**Work task**
Starting with the line containing "12. Citrate <=>" and going on through the line containing "- Acetyl-CoA <=>", return the lines of the data below exactly, and only those.

**Exercise data**

[Reductive pentose phosphate cycle (Calvin cycle) (module M00165, partly present)]
1. CO2 + D-Ribulose 1,5-bisphosphate <=> 3-Phospho-D-glycerate. Reaction R00024. No gene of this genome is placed on this step.
2. 3-Phospho-D-glycerate <=> 3-Phospho-D-glyceroyl phosphate. ATP + 3-Phospho-D-glycerate <=> ADP + 3-Phospho-D-glyceroyl phosphate (R01512, EC 2.7.2.3). Catalysed by phosphoglycerate kinase: SR900_02530.
3. 3-Phospho-D-glyceroyl phosphate <=> D-Glyceraldehyde 3-phosphate. D-Glyceraldehyde 3-phosphate + Orthophosphate + NAD+ <=> 3-Phospho-D-glyceroyl phosphate + NADH + H+ (R01061, EC 1.2.1.12). Catalysed by glyceraldehyde 3-phosphate dehydrogenase (phosphorylating): gap (SR900_02525).
4. D-Glyceraldehyde 3-phosphate <=> Glycerone phosphate (R01015, EC 5.3.1.1). Catalysed by triosephosphate isomerase (TIM): tpiA (SR900_03185).
5. D-Glyceraldehyde 3-phosphate + Glycerone phosphate <=> D-Fructose 1,6-bisphosphate. D-Fructose 1,6-bisphosphate <=> Glycerone phosphate + D-Glyceraldehyde 3-phosphate (R01068, EC 4.1.2.13). Catalysed by fructose-bisphosphate aldolase, class II: fba (SR900_02535).
6. D-Fructose 1,6-bisphosphate <=> D-Fructose 6-phosphate. Reaction R00762. No gene of this genome is placed on this step.
7. D-Fructose 6-phosphate + D-Glyceraldehyde 3-phosphate <=> D-Erythrose 4-phosphate + D-Xylulose 5-phosphate (R01067, EC 2.2.1.1). Catalysed by transketolase: tkt (SR900_02520).
8. D-Erythrose 4-phosphate + Glycerone phosphate <=> Sedoheptulose 1,7-bisphosphate. Sedoheptulose 1,7-bisphosphate <=> Glycerone phosphate + D-Erythrose 4-phosphate (R01829, EC 4.1.2.13). Catalysed by fructose-bisphosphate aldolase, class II: fba.
9. From the product of step 7: D-Erythrose 4-phosphate + D-Fructose 6-phosphate <=> Sedoheptulose 7-phosphate + D-Glyceraldehyde 3-phosphate. Reaction R08575. No gene of this genome is placed on this step.
10. From the product of step 8: Sedoheptulose 1,7-bisphosphate <=> Sedoheptulose 7-phosphate. Reaction R01845. No gene of this genome is placed on this step.
11. Sedoheptulose 7-phosphate + D-Glyceraldehyde 3-phosphate <=> D-Ribose 5-phosphate + D-Xylulose 5-phosphate (R01641, EC 2.2.1.1). Catalysed by transketolase: tkt.
12. D-Ribose 5-phosphate <=> D-Ribulose 5-phosphate (R01056, EC 5.3.1.6). Catalysed by ribose 5-phosphate isomerase A: rpiA (SR900_02580).
13. From the product of step 11: D-Xylulose 5-phosphate <=> D-Ribulose 5-phosphate. D-Ribulose 5-phosphate <=> D-Xylulose 5-phosphate (R01529, EC 5.1.3.1). Catalysed by ribulose-phosphate 3-epimerase: rpe (SR900_01330).
14. D-Ribulose 5-phosphate <=> D-Ribulose 1,5-bisphosphate. Reaction R01523. No gene of this genome is placed on this step.

[Reductive citrate cycle (Arnon-Buchanan cycle) (module M00173, partly present)]
1. Acetyl-CoA <=> Pyruvate. Reaction R01196 or R10866. No gene of this genome is placed on this step.
2. Pyruvate <=> Phosphoenolpyruvate. ATP + Pyruvate + H2O <=> AMP + Phosphoenolpyruvate + Orthophosphate (R00199, EC 2.7.9.2). Catalysed by pyruvate, water dikinase: ppsA (SR900_07640).
3. Phosphoenolpyruvate <=> Oxaloacetate. Reaction R00345. No gene of this genome is placed on this step.
4. Oxaloacetate <=> (S)-Malate. Reaction R00342 (SR900_02765), as in step 8 of module M00982.
5. (S)-Malate <=> Fumarate. Reaction R01082 (SR900_06590, SR900_05900), as in step 7 of module M00982.
6. Fumarate <=> Succinate. Reaction R02164 (sdhA, SR900_07000, sdhC, sdhD), as in step 6 of module M00982.
7. Succinate <=> Succinyl-CoA. ATP + Succinate + CoA <=> ADP + Orthophosphate + Succinyl-CoA (R00405, EC 6.2.1.5). Catalysed by succinyl-CoA synthetase alpha subunit: sucD (SR900_07020); succinyl-CoA synthetase beta subunit: sucC (SR900_07015).
8. Succinyl-CoA <=> 2-Oxoglutarate. Reaction R01197. No gene of this genome is placed on this step.
9. 2-Oxoglutarate <=> Isocitrate. Isocitrate + NADP+ <=> 2-Oxoglutarate + CO2 + NADPH + H+ (R00267, EC 1.1.1.42). Catalysed by isocitrate dehydrogenase: SR900_09025.
10. Isocitrate <=> cis-Aconitate. Isocitrate <=> cis-Aconitate + H2O (R01900, EC 4.2.1.3). Catalysed by aconitate hydratase: acnA; aconitate hydratase 2 / 2-methylisocitrate dehydratase: acnB.
11. cis-Aconitate <=> Citrate. Citrate <=> cis-Aconitate + H2O (R01325, EC 4.2.1.3). Catalysed by aconitate hydratase: acnA; aconitate hydratase 2 / 2-methylisocitrate dehydratase: acnB.
12. Citrate <=> (3S)-Citryl-CoA. Reaction R01322. No gene of this genome is placed on this step.
13. (3S)-Citryl-CoA <=> Oxaloacetate + Acetyl-CoA. Reaction R00354. No gene of this genome is placed on this step.

[Further reactions]
- Acetyl-CoA <=> Malonyl-CoA. ATP + Acetyl-CoA + HCO3- <=> ADP + Orthophosphate + Malonyl-CoA (R00742, EC 6.4.1.2). Catalysed by acetyl-CoA carboxylase, biotin carboxylase subunit: accC (SR900_00795); acetyl-CoA carboxylase carboxyl transferase subunit alpha: accA (SR900_05465); acetyl-CoA carboxylase carboxyl transferase subunit beta: accD (SR900_07305); acetyl-CoA carboxylase biotin carboxyl carrier protein: accB (SR900_00790).
- 3-Hydroxypropionyl-CoA <=> Propenoyl-CoA. 3-Hydroxypropionyl-CoA <=> Propenoyl-CoA + H2O (R03045, EC 4.2.1.17). Catalysed by 3-hydroxyacyl-CoA dehydrogenase / enoyl-CoA hydratase / 3-hydroxybutyryl-CoA epimerase: fadJ (SR900_04960); 3-hydroxyacyl-CoA dehydrogenase / enoyl-CoA hydratase / 3-hydroxybutyryl-CoA epimerase / enoyl-CoA isomerase: fadB (SR900_01750).
- Propenoyl-CoA <=> Propanoyl-CoA. Propanoyl-CoA + NADP+ <=> Propenoyl-CoA + NADPH + H+ (R00919, EC 1.3.1.-). Catalysed by acrylyl-CoA reductase (NADPH): SR900_10970.
- L-erythro-3-Methylmalyl-CoA <=> 2-Methylfumaryl-CoA. L-erythro-3-Methylmalyl-CoA <=> 2-Methylfumaryl-CoA + H2O (R05076, EC 4.2.1.148). Catalysed by 2-methylfumaryl-CoA hydratase: SR900_06895.
- Crotonoyl-CoA <=> (S)-3-Hydroxybutanoyl-CoA. (S)-3-Hydroxybutanoyl-CoA <=> Crotonoyl-CoA + H2O (R03026, EC 4.2.1.17). Catalysed by 3-hydroxyacyl-CoA dehydrogenase / enoyl-CoA hydratase / 3-hydroxybutyryl-CoA epimerase: fadJ; 3-hydroxyacyl-CoA dehydrogenase / enoyl-CoA hydratase / 3-hydroxybutyryl-CoA epimerase / enoyl-CoA isomerase: fadB.
- (S)-3-Hydroxybutanoyl-CoA <=> Acetoacetyl-CoA. (S)-3-Hydroxybutanoyl-CoA + NAD+ <=> Acetoacetyl-CoA + NADH + H+ (R01975, EC 1.1.1.35). Catalysed by 3-hydroxyacyl-CoA dehydrogenase / enoyl-CoA hydratase / 3-hydroxybutyryl-CoA epimerase: fadJ; 3-hydroxyacyl-CoA dehydrogenase / enoyl-CoA hydratase / 3-hydroxybutyryl-CoA epimerase / enoyl-CoA isomerase: fadB.
- Acetoacetyl-CoA <=> Acetyl-CoA. 2 Acetyl-CoA <=> CoA + Acetoacetyl-CoA (R00238, EC 2.3.1.16, 2.3.1.9). Catalysed by acetyl-CoA C-acetyltransferase: SR900_09250; acetyl-CoA acyltransferase: fadA (SR900_01745), fadI (SR900_04955).
- 2-Hydroxymuconate semialdehyde <=> 2-Hydroxymuconate. 2-Hydroxymuconate semialdehyde + NAD+ + H2O <=> 2-Hydroxymuconate + NADH + H+ (R02762, EC 1.2.1.85). Catalysed by aminomuconate-semialdehyde/2-hydroxymuconate-6-semialdehyde dehydrogenase: SR900_00150.
- 2-Hydroxy-2,4-pentadienoate <=> 4-Hydroxy-2-oxopentanoate. 2-Hydroxy-2,4-pentadienoate + H2O <=> 4-Hydroxy-2-oxopentanoate (R02601, EC 4.2.1.80). Catalysed by 2-keto-4-pentenoate hydratase: SR900_01195.
- 2-Hydroxy-5-methyl-cis,cis-muconic semialdehyde <=> 2-Hydroxy-5-methyl-cis,cis-muconate. 2-Hydroxy-5-methyl-cis,cis-muconic semialdehyde + NAD+ + H2O <=> 2-Hydroxy-5-methyl-cis,cis-muconate + NADH + H+ (R05353, EC 1.2.1.85). Catalysed by aminomuconate-semialdehyde/2-hydroxymuconate-6-semialdehyde dehydrogenase: SR900_00150.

**Your response**
12. Citrate <=> (3S)-Citryl-CoA. Reaction R01322. No gene of this genome is placed on this step.
13. (3S)-Citryl-CoA <=> Oxaloacetate + Acetyl-CoA. Reaction R00354. No gene of this genome is placed on this step.

[Further reactions]
- Acetyl-CoA <=> Malonyl-CoA. ATP + Acetyl-CoA + HCO3- <=> ADP + Orthophosphate + Malonyl-CoA (R00742, EC 6.4.1.2). Catalysed by acetyl-CoA carboxylase, biotin carboxylase subunit: accC (SR900_00795); acetyl-CoA carboxylase carboxyl transferase subunit alpha: accA (SR900_05465); acetyl-CoA carboxylase carboxyl transferase subunit beta: accD (SR900_07305); acetyl-CoA carboxylase biotin carboxyl carrier protein: accB (SR900_00790).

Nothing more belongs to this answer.